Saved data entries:
Start of Block

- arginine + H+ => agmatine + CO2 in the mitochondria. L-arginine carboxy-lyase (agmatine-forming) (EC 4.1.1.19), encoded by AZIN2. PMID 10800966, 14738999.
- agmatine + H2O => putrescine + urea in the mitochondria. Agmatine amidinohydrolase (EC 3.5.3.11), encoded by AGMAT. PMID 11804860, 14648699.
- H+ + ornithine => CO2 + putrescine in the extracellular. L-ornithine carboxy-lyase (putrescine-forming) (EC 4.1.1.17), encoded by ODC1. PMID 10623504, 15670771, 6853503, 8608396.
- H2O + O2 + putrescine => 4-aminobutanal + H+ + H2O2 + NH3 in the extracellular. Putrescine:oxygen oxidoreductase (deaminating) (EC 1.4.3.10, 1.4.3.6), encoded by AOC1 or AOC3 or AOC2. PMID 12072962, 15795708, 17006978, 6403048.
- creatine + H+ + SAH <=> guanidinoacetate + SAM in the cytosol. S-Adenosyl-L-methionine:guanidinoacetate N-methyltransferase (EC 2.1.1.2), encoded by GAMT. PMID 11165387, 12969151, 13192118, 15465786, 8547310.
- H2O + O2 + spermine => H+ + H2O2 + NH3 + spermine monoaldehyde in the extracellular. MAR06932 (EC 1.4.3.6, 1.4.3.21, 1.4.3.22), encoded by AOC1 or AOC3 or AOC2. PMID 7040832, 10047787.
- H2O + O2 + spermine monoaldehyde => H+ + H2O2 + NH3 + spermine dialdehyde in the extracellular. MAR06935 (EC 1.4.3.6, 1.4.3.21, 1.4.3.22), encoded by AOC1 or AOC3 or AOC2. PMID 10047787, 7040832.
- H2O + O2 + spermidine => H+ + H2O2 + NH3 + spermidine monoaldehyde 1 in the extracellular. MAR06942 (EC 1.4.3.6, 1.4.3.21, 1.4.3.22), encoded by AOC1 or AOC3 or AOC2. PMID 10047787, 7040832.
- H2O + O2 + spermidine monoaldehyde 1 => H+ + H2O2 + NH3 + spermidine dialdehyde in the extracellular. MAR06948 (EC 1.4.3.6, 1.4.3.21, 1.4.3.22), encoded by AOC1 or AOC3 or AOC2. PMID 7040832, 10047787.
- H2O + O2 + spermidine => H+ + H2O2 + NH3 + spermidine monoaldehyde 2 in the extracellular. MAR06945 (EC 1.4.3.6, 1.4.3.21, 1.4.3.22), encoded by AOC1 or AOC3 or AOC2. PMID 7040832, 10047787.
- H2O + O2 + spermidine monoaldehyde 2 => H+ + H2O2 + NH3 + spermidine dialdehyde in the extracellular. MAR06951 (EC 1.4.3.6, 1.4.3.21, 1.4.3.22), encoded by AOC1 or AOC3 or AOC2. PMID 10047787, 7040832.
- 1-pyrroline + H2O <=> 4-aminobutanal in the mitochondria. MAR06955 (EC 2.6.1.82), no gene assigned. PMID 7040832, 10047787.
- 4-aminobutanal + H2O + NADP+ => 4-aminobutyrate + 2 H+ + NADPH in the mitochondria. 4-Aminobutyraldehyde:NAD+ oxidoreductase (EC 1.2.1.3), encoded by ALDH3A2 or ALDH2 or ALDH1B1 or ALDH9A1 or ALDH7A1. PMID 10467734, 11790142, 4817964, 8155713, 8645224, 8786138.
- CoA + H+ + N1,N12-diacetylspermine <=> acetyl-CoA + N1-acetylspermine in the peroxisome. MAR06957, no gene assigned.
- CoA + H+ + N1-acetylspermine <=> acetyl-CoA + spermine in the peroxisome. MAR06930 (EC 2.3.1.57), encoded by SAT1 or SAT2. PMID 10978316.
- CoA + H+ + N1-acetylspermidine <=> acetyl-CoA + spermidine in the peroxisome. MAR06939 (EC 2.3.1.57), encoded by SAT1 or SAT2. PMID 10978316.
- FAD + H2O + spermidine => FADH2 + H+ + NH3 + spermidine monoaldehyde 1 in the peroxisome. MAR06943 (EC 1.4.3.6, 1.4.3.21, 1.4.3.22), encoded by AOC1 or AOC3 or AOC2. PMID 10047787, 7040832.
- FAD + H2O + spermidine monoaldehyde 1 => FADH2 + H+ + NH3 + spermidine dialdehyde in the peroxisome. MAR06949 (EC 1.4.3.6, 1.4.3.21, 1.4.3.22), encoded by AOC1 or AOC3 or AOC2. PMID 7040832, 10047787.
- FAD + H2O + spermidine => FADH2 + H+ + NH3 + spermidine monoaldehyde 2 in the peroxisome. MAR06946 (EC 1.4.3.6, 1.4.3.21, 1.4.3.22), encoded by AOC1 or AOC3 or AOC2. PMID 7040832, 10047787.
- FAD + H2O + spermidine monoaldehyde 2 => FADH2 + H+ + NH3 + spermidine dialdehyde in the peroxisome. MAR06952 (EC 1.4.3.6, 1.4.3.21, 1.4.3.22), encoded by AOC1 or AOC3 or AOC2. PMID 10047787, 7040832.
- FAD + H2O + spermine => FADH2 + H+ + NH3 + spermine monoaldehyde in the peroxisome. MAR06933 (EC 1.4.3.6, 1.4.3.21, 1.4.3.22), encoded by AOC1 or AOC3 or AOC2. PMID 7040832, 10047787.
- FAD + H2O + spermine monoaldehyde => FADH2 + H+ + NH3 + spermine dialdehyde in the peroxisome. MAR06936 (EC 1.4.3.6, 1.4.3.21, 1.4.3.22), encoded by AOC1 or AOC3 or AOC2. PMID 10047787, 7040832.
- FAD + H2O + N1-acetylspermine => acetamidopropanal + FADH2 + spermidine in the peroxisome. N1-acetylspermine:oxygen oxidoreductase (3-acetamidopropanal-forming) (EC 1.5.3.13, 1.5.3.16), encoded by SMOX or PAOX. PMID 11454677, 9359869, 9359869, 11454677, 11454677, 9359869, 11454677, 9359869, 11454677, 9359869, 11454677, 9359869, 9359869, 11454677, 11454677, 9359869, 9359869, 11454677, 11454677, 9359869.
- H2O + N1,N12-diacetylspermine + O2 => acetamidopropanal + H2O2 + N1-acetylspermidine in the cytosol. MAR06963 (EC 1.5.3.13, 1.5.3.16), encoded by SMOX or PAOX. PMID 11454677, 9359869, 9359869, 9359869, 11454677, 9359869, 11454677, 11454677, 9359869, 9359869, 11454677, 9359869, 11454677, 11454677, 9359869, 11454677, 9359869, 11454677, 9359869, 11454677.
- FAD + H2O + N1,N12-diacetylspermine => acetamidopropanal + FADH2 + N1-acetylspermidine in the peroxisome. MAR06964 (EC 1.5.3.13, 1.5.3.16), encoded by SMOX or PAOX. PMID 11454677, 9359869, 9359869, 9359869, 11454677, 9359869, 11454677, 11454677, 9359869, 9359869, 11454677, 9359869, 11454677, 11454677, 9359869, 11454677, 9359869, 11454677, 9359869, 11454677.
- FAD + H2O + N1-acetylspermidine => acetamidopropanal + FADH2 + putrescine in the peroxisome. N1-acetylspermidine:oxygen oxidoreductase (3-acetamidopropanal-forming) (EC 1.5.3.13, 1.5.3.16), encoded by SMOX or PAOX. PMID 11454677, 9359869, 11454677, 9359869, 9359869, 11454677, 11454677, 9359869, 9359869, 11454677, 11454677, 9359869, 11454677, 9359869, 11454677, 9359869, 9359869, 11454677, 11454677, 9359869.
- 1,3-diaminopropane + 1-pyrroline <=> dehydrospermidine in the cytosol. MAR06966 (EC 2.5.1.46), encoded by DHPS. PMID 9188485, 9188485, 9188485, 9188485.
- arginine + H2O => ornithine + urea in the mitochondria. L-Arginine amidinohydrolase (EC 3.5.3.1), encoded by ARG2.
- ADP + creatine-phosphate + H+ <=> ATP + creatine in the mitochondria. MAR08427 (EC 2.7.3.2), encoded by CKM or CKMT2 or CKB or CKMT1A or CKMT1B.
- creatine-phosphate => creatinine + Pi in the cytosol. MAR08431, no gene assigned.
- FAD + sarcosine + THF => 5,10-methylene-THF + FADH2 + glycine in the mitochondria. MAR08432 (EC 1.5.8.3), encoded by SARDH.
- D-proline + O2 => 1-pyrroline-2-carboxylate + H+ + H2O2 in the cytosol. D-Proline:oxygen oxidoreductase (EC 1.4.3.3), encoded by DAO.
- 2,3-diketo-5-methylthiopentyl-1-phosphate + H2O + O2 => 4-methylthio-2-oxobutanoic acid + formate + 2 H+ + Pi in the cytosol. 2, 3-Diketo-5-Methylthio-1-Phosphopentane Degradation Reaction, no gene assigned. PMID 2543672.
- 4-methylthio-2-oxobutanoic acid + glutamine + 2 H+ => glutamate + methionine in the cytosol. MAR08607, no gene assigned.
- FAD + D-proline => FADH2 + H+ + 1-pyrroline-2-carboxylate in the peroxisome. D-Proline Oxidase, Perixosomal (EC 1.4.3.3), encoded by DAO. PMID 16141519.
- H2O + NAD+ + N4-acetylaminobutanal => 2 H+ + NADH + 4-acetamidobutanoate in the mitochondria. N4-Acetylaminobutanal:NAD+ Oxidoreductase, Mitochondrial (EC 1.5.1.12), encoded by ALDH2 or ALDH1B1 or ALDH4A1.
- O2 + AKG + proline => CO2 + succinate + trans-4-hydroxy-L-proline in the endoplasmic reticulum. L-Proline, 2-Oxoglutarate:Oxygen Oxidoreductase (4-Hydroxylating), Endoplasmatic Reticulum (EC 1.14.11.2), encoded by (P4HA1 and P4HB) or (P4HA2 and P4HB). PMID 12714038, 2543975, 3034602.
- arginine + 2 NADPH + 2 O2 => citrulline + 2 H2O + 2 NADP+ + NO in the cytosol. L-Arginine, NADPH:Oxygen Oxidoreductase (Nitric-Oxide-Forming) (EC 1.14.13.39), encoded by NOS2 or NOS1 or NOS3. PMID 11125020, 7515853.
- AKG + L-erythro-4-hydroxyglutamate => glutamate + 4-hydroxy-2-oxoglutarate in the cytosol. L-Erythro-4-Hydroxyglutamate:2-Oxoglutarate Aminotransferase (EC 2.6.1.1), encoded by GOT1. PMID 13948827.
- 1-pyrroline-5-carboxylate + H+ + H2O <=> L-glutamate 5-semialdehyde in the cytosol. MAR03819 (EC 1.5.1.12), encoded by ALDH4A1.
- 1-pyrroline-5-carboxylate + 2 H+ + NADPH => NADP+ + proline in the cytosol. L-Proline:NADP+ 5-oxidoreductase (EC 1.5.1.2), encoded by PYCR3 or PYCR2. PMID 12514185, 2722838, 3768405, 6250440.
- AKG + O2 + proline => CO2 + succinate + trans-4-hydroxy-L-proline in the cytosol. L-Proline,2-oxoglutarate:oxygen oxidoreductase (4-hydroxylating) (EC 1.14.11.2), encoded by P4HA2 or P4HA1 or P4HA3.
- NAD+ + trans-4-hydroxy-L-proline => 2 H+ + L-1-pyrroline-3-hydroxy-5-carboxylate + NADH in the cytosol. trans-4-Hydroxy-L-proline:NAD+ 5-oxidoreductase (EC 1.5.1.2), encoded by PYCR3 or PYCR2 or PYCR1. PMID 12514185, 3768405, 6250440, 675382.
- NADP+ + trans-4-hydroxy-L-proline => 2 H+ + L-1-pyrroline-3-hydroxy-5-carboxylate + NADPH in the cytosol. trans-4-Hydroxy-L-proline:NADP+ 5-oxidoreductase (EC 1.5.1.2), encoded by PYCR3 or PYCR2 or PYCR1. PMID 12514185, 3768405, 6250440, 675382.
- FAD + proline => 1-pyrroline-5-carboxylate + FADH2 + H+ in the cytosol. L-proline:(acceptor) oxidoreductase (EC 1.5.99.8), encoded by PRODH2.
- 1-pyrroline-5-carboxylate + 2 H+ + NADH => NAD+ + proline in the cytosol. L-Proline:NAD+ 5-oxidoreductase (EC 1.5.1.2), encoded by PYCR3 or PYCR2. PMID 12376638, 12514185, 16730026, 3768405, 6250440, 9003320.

End of Block

Task to complete: In the data above, which lines lie between the line with "- FAD + H2O + N1-acetylspermidine" and the line with "- H2O + NAD+", inclusive? Print those lines exactly and nothing else.

Your response:
- FAD + H2O + N1-acetylspermidine => acetamidopropanal + FADH2 + putrescine in the peroxisome. N1-acetylspermidine:oxygen oxidoreductase (3-acetamidopropanal-forming) (EC 1.5.3.13, 1.5.3.16), encoded by SMOX or PAOX. PMID 11454677, 9359869, 11454677, 9359869, 9359869, 11454677, 11454677, 9359869, 9359869, 11454677, 11454677, 9359869, 11454677, 9359869, 11454677, 9359869, 9359869, 11454677, 11454677, 9359869.
- 1,3-diaminopropane + 1-pyrroline <=> dehydrospermidine in the cytosol. MAR06966 (EC 2.5.1.46), encoded by DHPS. PMID 9188485, 9188485, 9188485, 9188485.
- arginine + H2O => ornithine + urea in the mitochondria. L-Arginine amidinohydrolase (EC 3.5.3.1), encoded by ARG2.
- ADP + creatine-phosphate + H+ <=> ATP + creatine in the mitochondria. MAR08427 (EC 2.7.3.2), encoded by CKM or CKMT2 or CKB or CKMT1A or CKMT1B.
- creatine-phosphate => creatinine + Pi in the cytosol. MAR08431, no gene assigned.
- FAD + sarcosine + THF => 5,10-methylene-THF + FADH2 + glycine in the mitochondria. MAR08432 (EC 1.5.8.3), encoded by SARDH.
- D-proline + O2 => 1-pyrroline-2-carboxylate + H+ + H2O2 in the cytosol. D-Proline:oxygen oxidoreductase (EC 1.4.3.3), encoded by DAO.
- 2,3-diketo-5-methylthiopentyl-1-phosphate + H2O + O2 => 4-methylthio-2-oxobutanoic acid + formate + 2 H+ + Pi in the cytosol. 2, 3-Diketo-5-Methylthio-1-Phosphopentane Degradation Reaction, no gene assigned. PMID 2543672.
- 4-methylthio-2-oxobutanoic acid + glutamine + 2 H+ => glutamate + methionine in the cytosol. MAR08607, no gene assigned.
- FAD + D-proline => FADH2 + H+ + 1-pyrroline-2-carboxylate in the peroxisome. D-Proline Oxidase, Perixosomal (EC 1.4.3.3), encoded by DAO. PMID 16141519.
- H2O + NAD+ + N4-acetylaminobutanal => 2 H+ + NADH + 4-acetamidobutanoate in the mitochondria. N4-Acetylaminobutanal:NAD+ Oxidoreductase, Mitochondrial (EC 1.5.1.12), encoded by ALDH2 or ALDH1B1 or ALDH4A1.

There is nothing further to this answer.